## Directions
Your output should be one number, which is how many lines in the material contain "bmet".

□ □ □ □ □ □ □

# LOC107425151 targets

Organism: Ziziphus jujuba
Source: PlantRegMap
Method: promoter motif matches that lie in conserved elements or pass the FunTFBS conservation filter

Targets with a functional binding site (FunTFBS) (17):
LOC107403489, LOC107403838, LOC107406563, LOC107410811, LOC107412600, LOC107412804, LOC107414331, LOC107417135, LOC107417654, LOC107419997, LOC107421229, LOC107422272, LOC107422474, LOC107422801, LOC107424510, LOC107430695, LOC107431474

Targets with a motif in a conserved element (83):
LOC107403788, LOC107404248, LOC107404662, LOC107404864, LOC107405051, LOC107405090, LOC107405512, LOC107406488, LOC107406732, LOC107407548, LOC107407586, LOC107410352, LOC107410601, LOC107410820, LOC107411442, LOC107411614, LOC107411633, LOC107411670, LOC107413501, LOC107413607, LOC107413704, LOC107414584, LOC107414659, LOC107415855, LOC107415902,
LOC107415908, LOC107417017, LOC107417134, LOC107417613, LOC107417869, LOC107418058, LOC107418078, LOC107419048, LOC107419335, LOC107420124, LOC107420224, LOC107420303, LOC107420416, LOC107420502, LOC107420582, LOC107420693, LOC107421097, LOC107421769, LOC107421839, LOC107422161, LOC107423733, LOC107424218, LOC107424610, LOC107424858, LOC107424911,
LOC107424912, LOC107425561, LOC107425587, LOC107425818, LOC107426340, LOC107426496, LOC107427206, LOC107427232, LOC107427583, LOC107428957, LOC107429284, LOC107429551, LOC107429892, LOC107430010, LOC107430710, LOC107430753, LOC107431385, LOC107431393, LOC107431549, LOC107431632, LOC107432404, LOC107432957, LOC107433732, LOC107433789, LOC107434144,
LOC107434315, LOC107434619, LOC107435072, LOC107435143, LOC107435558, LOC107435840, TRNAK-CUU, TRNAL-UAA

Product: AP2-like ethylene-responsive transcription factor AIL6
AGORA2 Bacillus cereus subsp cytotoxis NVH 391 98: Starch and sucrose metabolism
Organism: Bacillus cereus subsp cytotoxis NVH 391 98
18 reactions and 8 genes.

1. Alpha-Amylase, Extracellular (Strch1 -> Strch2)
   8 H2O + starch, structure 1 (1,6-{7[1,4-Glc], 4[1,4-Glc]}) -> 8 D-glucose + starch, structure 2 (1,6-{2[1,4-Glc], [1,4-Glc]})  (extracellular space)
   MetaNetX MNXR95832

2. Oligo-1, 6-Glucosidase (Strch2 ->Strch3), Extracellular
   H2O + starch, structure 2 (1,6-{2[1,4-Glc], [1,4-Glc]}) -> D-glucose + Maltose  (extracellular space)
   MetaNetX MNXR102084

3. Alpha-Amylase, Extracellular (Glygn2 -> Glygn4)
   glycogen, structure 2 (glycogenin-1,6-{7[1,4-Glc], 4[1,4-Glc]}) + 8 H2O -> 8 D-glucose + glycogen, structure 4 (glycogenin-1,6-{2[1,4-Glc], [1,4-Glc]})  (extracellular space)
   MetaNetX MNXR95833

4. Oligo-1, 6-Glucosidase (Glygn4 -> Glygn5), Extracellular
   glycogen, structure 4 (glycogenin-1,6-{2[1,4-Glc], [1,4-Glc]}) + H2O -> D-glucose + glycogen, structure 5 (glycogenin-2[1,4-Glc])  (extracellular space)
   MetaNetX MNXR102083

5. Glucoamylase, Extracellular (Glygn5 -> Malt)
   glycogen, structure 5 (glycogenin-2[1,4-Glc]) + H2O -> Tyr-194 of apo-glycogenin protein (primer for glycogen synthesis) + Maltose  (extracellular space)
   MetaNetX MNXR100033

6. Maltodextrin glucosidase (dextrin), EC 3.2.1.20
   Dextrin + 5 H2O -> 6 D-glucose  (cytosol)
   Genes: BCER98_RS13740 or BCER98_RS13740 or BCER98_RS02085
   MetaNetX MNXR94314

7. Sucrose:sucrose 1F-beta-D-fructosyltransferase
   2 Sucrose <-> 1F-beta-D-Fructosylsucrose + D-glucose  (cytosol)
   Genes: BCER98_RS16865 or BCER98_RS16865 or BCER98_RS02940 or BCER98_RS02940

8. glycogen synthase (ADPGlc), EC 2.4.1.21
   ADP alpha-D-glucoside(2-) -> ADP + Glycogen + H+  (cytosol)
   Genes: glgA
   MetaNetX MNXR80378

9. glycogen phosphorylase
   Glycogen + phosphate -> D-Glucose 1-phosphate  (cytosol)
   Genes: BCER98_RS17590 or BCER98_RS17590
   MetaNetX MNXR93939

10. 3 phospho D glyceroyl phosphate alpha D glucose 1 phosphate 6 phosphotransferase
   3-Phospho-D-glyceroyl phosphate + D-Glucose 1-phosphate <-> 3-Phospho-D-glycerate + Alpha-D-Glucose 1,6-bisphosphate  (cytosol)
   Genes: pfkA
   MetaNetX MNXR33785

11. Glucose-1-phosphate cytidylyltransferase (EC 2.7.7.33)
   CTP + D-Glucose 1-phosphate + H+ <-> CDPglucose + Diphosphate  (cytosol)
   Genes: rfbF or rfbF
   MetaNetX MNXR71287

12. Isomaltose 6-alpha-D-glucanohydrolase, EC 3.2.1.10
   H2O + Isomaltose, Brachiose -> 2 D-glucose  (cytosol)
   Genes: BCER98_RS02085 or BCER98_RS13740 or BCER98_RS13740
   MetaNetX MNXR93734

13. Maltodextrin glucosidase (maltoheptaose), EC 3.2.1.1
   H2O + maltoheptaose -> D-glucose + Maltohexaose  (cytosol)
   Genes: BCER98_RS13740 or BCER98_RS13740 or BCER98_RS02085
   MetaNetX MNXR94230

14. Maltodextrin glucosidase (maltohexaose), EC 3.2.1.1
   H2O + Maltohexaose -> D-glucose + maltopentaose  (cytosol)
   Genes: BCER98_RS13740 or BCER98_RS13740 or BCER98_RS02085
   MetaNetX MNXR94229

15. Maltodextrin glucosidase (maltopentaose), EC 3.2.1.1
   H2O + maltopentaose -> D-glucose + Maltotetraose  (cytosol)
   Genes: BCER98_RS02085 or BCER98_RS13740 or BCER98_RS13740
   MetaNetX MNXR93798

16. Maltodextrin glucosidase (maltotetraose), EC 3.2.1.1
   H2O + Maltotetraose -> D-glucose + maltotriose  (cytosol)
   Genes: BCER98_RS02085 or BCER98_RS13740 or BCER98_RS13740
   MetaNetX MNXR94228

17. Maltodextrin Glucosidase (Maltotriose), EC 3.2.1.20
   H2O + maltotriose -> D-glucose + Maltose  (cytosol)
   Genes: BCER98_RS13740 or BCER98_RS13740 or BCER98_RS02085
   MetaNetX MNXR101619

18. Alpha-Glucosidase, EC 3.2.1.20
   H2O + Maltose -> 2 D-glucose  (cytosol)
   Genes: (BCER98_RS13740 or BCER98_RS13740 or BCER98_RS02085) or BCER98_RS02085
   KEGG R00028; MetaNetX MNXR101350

□ □ □ □ □ □ □

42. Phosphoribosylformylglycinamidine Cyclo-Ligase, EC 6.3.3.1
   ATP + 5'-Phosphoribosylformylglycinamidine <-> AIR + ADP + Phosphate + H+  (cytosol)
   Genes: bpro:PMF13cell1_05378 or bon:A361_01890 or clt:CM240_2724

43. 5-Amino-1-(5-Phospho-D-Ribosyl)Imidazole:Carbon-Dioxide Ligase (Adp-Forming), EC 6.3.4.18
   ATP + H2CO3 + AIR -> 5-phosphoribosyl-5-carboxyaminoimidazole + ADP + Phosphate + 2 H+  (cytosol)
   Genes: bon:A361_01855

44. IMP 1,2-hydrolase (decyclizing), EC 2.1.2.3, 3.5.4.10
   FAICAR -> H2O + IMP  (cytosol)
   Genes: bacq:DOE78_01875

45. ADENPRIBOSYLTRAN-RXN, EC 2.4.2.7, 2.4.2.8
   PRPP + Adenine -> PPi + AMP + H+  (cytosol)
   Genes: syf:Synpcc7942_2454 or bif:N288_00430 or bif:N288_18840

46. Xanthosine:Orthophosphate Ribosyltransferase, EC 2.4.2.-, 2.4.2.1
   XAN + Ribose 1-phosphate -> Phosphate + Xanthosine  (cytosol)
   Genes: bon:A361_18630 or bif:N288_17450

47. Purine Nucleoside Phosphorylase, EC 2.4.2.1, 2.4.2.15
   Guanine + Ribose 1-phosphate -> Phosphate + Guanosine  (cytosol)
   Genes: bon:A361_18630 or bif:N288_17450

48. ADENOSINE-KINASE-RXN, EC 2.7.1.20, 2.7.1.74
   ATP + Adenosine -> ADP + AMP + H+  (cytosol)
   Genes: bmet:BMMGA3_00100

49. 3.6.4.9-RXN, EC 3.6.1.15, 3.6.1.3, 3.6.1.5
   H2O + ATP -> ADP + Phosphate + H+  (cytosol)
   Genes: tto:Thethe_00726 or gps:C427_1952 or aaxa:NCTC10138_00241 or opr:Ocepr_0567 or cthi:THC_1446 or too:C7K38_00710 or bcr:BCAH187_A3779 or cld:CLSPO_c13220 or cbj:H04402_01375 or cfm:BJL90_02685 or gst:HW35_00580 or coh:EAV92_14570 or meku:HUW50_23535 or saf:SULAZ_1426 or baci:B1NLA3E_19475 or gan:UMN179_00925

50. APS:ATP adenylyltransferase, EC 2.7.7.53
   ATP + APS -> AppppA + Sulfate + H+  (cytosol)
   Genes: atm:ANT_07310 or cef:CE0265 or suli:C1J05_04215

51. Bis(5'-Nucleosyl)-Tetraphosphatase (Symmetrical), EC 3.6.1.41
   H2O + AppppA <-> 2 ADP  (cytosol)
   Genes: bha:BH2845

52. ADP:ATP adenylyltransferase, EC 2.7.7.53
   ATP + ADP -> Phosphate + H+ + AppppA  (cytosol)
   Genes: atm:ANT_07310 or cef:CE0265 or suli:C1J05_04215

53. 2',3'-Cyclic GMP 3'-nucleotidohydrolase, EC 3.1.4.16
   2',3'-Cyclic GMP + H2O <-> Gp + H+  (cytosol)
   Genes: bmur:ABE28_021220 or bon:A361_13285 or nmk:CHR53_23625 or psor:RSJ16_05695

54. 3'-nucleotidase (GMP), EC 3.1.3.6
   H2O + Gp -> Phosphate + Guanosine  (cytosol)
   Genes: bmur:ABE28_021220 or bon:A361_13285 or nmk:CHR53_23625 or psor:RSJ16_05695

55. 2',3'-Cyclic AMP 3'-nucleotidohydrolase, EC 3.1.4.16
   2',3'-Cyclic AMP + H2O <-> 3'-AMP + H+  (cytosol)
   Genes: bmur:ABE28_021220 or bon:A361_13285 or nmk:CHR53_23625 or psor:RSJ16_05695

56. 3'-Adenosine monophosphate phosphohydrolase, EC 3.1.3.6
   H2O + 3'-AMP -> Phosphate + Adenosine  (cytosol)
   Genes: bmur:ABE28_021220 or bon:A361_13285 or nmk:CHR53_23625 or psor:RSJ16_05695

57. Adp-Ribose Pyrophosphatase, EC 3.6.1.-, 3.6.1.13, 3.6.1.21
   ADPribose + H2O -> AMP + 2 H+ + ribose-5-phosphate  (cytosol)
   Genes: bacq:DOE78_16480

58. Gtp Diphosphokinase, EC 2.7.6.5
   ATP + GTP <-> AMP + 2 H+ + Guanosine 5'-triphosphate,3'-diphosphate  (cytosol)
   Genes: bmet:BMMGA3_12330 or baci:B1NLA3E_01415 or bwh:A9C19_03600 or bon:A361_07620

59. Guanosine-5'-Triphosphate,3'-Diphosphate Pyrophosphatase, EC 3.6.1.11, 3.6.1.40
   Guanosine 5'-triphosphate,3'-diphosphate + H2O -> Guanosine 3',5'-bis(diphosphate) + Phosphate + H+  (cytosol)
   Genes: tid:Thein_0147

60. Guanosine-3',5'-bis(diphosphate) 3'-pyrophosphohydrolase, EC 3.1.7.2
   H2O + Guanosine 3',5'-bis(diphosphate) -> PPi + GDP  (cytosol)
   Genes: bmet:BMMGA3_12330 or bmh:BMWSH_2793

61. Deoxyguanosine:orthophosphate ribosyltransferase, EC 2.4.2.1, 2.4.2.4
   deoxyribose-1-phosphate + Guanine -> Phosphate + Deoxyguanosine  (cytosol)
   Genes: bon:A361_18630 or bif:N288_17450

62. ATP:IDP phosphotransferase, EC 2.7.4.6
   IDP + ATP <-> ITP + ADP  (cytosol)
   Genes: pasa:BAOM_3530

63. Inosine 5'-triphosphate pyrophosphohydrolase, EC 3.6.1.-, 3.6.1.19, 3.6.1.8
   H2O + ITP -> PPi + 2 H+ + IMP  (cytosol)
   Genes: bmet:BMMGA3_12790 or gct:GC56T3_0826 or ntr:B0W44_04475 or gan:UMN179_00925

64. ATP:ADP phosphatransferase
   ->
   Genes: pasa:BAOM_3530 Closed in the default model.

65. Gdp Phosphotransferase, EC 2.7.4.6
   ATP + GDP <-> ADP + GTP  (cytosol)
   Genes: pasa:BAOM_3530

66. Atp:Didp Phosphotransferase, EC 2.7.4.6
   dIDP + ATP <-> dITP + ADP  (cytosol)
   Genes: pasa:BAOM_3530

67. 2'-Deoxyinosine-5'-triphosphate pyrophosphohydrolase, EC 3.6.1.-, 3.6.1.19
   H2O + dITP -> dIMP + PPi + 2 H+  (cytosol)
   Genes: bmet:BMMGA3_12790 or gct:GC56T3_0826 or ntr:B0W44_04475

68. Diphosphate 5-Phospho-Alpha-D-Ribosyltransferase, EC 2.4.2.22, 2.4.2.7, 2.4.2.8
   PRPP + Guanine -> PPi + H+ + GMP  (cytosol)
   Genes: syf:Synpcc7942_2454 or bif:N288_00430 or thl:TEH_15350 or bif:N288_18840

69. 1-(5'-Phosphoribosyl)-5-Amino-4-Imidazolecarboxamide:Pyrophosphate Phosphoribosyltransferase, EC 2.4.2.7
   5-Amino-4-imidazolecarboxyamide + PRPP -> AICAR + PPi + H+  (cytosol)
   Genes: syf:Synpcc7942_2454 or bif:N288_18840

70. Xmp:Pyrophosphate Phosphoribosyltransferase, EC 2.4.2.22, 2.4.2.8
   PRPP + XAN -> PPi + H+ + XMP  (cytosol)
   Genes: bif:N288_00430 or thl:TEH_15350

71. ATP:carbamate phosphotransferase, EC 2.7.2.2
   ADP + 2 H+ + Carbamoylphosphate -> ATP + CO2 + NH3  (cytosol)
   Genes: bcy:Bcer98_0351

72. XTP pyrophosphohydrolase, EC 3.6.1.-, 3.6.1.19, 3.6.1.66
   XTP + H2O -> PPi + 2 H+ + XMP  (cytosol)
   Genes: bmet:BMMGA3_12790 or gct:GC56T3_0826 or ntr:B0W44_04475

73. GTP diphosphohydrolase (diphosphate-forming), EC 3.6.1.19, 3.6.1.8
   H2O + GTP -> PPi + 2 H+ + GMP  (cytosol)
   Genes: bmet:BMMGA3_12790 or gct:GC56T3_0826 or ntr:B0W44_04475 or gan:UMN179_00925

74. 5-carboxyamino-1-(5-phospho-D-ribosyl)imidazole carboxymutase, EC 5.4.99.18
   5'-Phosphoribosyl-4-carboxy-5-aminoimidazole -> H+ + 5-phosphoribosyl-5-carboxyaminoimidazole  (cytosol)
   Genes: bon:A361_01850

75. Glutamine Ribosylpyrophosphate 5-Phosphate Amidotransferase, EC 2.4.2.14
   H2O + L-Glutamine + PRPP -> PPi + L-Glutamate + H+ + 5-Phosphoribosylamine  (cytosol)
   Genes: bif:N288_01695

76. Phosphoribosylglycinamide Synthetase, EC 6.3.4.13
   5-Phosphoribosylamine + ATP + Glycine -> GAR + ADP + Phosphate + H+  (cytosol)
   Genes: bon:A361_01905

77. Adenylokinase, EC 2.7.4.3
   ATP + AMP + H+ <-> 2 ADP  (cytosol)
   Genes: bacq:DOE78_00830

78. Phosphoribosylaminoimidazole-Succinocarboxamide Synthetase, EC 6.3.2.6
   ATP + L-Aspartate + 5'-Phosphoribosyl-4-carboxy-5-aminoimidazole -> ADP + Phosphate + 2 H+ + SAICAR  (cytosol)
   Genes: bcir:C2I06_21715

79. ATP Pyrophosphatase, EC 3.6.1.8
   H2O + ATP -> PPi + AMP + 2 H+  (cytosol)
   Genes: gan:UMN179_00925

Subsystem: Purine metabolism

□ □ □ □ □ □ □

## Answer to the exercise
7